Please print the entries below exactly, from the line with "- RAN89_00910: thiol:disulfide" through the line with "- RAN89_09275: efflux", including both of those lines and leaving out all others.

- **WORKING DATA**
--- START ---

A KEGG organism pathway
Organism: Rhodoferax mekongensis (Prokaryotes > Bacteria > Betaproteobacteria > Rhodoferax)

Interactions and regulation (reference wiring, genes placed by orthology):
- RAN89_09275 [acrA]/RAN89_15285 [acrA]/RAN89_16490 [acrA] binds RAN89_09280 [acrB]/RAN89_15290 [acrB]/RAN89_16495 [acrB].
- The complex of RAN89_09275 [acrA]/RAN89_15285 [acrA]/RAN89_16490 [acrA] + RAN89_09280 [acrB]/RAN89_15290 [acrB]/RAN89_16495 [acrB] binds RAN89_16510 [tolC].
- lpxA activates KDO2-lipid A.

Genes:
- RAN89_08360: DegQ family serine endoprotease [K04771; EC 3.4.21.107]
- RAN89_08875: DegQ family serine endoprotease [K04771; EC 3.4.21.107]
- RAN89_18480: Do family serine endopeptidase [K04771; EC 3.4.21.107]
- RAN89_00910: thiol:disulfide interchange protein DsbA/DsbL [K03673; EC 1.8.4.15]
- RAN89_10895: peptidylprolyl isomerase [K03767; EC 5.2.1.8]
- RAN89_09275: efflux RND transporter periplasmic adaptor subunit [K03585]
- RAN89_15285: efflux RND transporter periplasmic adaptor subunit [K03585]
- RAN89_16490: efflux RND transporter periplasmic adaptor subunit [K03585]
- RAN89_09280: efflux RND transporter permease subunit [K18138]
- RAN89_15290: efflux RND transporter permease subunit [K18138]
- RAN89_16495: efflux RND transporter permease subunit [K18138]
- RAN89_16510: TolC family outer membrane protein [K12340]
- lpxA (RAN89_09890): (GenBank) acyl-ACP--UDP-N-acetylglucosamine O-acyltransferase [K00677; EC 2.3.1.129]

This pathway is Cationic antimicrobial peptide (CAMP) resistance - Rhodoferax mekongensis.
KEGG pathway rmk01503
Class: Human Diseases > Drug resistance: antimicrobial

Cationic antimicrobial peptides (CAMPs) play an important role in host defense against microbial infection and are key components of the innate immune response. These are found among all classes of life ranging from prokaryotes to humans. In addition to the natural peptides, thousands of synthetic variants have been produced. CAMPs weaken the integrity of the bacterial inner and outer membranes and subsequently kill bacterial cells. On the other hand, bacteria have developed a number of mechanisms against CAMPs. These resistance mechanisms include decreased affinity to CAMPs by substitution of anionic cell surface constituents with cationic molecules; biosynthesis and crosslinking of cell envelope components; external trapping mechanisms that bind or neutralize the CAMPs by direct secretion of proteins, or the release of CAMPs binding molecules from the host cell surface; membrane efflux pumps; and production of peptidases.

--- END ---
--- START ---

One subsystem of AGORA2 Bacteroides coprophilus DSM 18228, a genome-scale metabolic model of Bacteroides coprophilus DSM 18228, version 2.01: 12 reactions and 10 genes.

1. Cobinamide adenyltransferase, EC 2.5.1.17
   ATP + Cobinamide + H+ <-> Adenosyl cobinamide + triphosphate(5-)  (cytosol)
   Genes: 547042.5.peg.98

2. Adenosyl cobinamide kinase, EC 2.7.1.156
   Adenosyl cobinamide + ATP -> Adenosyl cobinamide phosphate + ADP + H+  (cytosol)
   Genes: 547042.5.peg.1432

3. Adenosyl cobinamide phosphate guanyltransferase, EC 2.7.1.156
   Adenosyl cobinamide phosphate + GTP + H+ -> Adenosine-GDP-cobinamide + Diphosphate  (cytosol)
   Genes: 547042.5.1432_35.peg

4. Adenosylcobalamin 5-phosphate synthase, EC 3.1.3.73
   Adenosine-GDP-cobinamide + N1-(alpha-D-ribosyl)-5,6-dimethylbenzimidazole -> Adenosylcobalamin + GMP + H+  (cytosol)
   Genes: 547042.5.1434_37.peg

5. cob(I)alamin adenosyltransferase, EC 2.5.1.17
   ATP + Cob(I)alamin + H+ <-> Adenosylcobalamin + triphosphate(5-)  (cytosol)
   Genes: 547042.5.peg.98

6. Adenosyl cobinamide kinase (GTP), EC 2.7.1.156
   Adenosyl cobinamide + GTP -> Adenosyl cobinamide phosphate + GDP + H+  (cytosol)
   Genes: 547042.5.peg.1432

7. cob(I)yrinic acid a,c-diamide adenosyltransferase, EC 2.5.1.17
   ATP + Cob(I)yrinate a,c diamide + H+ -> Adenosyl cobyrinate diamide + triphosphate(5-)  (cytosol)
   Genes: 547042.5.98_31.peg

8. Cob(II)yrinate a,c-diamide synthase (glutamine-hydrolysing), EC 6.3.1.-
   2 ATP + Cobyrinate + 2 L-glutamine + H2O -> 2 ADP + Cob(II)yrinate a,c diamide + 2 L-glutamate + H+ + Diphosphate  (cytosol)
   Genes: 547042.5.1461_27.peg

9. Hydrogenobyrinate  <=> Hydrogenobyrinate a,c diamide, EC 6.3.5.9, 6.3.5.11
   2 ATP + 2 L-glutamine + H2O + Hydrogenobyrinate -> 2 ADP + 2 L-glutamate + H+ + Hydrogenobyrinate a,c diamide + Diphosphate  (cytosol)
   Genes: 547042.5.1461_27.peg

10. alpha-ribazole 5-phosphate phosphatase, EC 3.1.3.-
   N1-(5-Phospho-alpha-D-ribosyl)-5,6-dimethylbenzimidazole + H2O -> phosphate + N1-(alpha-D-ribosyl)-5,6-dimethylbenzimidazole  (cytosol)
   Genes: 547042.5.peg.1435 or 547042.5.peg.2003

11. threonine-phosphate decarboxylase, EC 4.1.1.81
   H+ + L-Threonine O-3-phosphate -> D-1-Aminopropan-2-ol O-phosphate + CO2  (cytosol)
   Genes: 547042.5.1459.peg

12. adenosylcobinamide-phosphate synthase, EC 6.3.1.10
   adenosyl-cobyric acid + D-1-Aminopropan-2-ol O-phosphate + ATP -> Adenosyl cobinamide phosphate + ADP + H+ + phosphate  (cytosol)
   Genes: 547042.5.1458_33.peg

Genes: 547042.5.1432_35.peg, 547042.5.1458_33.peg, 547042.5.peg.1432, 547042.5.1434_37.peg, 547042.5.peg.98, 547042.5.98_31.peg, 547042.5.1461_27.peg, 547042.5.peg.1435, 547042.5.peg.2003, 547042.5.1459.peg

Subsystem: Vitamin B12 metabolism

--- END ---
--- START ---

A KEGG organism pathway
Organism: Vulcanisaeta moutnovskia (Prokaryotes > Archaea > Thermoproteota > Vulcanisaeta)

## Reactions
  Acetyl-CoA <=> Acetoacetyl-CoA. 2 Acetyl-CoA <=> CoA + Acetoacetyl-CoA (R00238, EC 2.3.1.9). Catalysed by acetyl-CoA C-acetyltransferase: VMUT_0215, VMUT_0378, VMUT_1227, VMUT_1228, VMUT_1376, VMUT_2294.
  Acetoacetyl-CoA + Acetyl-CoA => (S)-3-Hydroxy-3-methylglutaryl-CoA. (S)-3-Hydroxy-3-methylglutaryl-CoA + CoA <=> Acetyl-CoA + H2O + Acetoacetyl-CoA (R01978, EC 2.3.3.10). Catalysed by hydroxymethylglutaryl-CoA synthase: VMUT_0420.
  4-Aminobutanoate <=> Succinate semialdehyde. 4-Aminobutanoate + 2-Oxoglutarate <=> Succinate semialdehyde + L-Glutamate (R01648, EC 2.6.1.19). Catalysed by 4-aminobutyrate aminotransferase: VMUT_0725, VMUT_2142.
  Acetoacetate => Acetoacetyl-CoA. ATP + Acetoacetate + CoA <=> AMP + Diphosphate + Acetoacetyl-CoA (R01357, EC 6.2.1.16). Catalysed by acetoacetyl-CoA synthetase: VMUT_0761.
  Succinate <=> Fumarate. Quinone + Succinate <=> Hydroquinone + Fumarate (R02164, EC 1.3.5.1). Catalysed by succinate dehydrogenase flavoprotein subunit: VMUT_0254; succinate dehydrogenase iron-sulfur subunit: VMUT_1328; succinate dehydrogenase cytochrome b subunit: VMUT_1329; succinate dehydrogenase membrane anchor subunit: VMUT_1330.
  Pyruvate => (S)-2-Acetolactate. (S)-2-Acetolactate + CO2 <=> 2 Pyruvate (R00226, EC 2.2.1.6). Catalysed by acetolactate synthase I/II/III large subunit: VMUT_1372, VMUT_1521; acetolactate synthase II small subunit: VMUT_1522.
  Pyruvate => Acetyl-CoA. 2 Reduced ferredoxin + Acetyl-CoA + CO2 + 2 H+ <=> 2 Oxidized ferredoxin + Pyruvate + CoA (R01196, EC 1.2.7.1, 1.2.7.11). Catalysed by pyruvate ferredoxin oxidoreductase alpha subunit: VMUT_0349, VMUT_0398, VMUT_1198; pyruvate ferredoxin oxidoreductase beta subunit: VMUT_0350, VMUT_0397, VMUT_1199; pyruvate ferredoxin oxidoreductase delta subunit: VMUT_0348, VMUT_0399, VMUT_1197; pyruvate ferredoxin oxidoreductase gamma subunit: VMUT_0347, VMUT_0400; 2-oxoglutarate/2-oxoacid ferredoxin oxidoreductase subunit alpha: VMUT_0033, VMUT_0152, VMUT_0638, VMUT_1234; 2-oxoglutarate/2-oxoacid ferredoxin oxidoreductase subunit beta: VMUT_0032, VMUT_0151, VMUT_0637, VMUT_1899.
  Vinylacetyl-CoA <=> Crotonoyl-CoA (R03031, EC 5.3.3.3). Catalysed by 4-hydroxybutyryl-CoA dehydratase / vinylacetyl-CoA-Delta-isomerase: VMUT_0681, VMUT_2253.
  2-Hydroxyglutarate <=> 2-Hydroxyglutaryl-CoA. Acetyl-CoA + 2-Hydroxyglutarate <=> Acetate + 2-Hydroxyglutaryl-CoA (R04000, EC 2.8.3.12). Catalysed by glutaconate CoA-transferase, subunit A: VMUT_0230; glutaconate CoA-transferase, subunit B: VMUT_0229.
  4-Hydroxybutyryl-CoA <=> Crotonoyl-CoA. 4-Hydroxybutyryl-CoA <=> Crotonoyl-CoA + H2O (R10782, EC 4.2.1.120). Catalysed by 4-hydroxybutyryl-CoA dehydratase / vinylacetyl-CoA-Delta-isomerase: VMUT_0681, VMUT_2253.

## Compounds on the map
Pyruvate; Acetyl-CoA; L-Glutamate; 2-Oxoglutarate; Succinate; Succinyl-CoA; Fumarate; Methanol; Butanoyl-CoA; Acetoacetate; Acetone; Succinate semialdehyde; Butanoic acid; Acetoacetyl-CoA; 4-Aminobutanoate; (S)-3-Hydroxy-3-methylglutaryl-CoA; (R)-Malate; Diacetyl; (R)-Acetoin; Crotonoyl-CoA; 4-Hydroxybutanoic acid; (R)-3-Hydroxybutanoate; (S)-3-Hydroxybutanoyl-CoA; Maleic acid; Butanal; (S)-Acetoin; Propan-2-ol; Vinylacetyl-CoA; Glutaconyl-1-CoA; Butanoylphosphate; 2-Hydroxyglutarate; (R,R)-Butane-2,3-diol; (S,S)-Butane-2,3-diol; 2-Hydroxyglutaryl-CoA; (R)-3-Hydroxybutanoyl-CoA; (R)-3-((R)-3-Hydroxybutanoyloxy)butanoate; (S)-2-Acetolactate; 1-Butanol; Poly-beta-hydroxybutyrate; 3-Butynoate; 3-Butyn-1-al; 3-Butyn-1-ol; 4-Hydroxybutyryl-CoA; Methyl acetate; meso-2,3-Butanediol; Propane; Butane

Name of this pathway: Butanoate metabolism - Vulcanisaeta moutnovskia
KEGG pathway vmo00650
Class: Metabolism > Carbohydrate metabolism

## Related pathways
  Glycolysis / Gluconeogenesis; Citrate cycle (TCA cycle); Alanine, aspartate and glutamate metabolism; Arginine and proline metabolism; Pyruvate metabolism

--- END ---

- **ANSWER BOX**
- RAN89_00910: thiol:disulfide interchange protein DsbA/DsbL [K03673; EC 1.8.4.15]
- RAN89_10895: peptidylprolyl isomerase [K03767; EC 5.2.1.8]
- RAN89_09275: efflux RND transporter periplasmic adaptor subunit [K03585]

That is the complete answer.